==== Entries shown

Lipid metabolism in NAFLD
Exploring the role of genetic variations in NAFLD: implications for disease pathogenesis and precision medicine approaches. Seyedeh Kosar Mahmoudi, et al. Eur J Med Res. 2024;29(NA). PMC10953212, F1

Schematic diagram of lipid metabolism in NAFLD. The uptake of circulating fatty acids from chylomicron remnants or adipose tissue by FATP2/5 and CD36 leads to lipid accumulation in the liver. Fatty acid can take part in several pathways and transferred to the mitochondria and participate in β-oxidation (A). ACSL converts fatty acids to FA-CoA, which then enters the TAG synthesis pathway via chain reactions catalyzed by GPAT, AGPAT, PAP, and DGAT (B). Produced TAGs can be stored as LDs. PNPLA3, MBOAT7, and HSD17B13 are located on the surface of lipid droplets in hepatocytes. PNPLA3 catalyzes the hydrolysis of TG, MBOAT7 plays an important role during the noncanonical hepatic triglyceride synthesis pathway, and HSD17B13 appears to be involved in hepatic lipid biogenesis and metabolism (C). At the ER, TAGs can also be packaged into VLDL by MTTP and ApoB. TM6SF2 is also located in the ER and regulates VLDL secretion. Nascent VLDL particles packaged into VLDL transport vesicles are transported from the ER to the Golgi apparatus, and Apoc3, a component of VLDL, stimulates VLDL assembly and secretion. Finally, mature VLDLs are secreted through vesicle-mediated exocytosis (D)

Text mining of the figure suggests these Homo sapiens genes: APOC3, CD36, PNPLA3, HSD17B13, MBOAT7, LPA, APOB, MTTP, TM6SF2
Drug: Rufloxacin (INN)
KEGG drug D02474

Properties:
* Formula: C17H18FN3O3S
* Exact mass: 363.1053
* Mol weight: 363.41

Efficacy:
* Antibacterial, Nucleic acid biosynthesis inhibitor

Targets:
* DNA gyrase
* topoisomerase IV

Class:
* Antibacterial
* DG01550  Quinolone
* DG01549  Fluoroquinolone

Classification:
* Anatomical Therapeutic Chemical (ATC) classification > J ANTIINFECTIVES FOR SYSTEMIC USE > J01 ANTIBACTERIALS FOR SYSTEMIC USE > J01M QUINOLONE ANTIBACTERIALS > J01MA Fluoroquinolones > J01MA10 Rufloxacin
* Drug groups > Antibacterial > DG01550  Quinolone > DG01549  Fluoroquinolone > DG00622  Rufloxacin
* Antimicrobials > Antibacterials > Nucleic acid synthesis inhibitor > Fluoroquinolone

Comment:
* Same as: C11240
* ATC code: J01MA10
* Chemical structure group: DG00622

Cross-references:
* CAS: 101363-10-4
* PubChem: 7849529
* ChEBI: 8909
* LigandBox: D02474
Drug: Pobilukast edamine (USAN)
KEGG drug D02848

## Properties
Formula: C26H34O5S. C2H8N2. H2O
Exact mass: 536.2920
Mol weight: 536.73

## Efficacy
Antiasthmatic, Leukotriene receptor antagonist

## Targets
CYSLTR1

## Pathways of the targets
Neuroactive ligand-receptor interaction (hsa04080)

## Class
Anti-allergic agent
DG01541  Cysteinyl leukotriene receptor antagonist

## Classification
Drug groups > Anti-allergic agent > DG01541  Cysteinyl leukotriene receptor antagonist
Target-based classification of drugs > G Protein-coupled receptors > Rhodopsin family > Cysteinyl leukotriene > CYSLTR1

## Cross-references
CAS: 137232-03-2
PubChem: 17397005
LigandBox: D02848
Mast cells
Organism: Homo sapiens
Source: Exocarta, tissue

Members (7):
1. CD63, CD81, CD9, H2AC7, HLA-E, LAMP2, TFRC
- [perfluorooctane sulfonic acid co-treated with Cellulose] results in decreased expression of SLC35E3 mRNA (PMID 36331819)
- [perfluorooctane sulfonic acid co-treated with Inulin] results in increased expression of SLC35E3 mRNA (PMID 36331819)
- [Dietary Fats co-treated with perfluorooctane sulfonic acid] results in increased expression of SLC35F2 mRNA (PMID 33483757)
- [perfluorooctane sulfonic acid co-treated with Cellulose] results in increased expression of SLC35F2 mRNA (PMID 36331819)
- [perfluorooctane sulfonic acid co-treated with Inulin] results in increased expression of SLC35F2 mRNA (PMID 36331819)
- [perfluorooctane sulfonic acid co-treated with Pectins] results in increased expression of SLC35F2 mRNA (PMID 36331819)
- [perfluorooctane sulfonic acid co-treated with Cellulose] results in increased expression of SLC35F5 mRNA (PMID 36331819)
- [perfluorooctane sulfonic acid co-treated with Inulin] results in increased expression of SLC35F5 mRNA (PMID 36331819)
- [perfluorooctane sulfonic acid co-treated with Pectins] results in increased expression of SLC35F5 mRNA (PMID 36331819)
- [perfluorooctane sulfonic acid co-treated with Cellulose] results in increased expression of SLC37A1 mRNA (PMID 36331819)
- [perfluorooctane sulfonic acid co-treated with Cellulose] results in decreased expression of SLC37A3 mRNA (PMID 36331819)
- [perfluorooctane sulfonic acid co-treated with Pectins] results in decreased expression of SLC38A10 mRNA (PMID 36331819)
- [perfluorooctane sulfonic acid co-treated with Cellulose] results in decreased expression of SLC38A2 mRNA (PMID 36331819)
- [perfluorooctane sulfonic acid co-treated with Inulin] results in decreased expression of SLC38A2 mRNA (PMID 36331819)
- [perfluorooctane sulfonic acid co-treated with Pectins] results in decreased expression of SLC38A2 mRNA (PMID 36331819)
- [perfluorooctane sulfonic acid co-treated with Cellulose] results in decreased expression of SLC38A3 mRNA (PMID 36331819)
- [perfluorooctane sulfonic acid co-treated with Pectins] results in decreased expression of SLC38A9 mRNA (PMID 36331819)
- [perfluorooctane sulfonic acid co-treated with Inulin] results in decreased expression of SLC39A10 mRNA (PMID 36331819)
- [perfluorooctane sulfonic acid co-treated with Pectins] results in decreased expression of SLC39A10 mRNA (PMID 36331819)
- [perfluorooctane sulfonic acid co-treated with Cellulose] results in increased expression of SLC39A11 mRNA (PMID 36331819)
- [perfluorooctane sulfonic acid co-treated with Inulin] results in increased expression of SLC39A11 mRNA (PMID 36331819)
- [perfluorooctane sulfonic acid co-treated with Pectins] results in increased expression of SLC39A11 mRNA (PMID 36331819)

========

→ What you will do: Look over the listing. Pull out every line with the string "groups" in it.

→ Solution for this problem:
* Drug groups > Antibacterial > DG01550  Quinolone > DG01549  Fluoroquinolone > DG00622  Rufloxacin
Drug groups > Anti-allergic agent > DG01541  Cysteinyl leukotriene receptor antagonist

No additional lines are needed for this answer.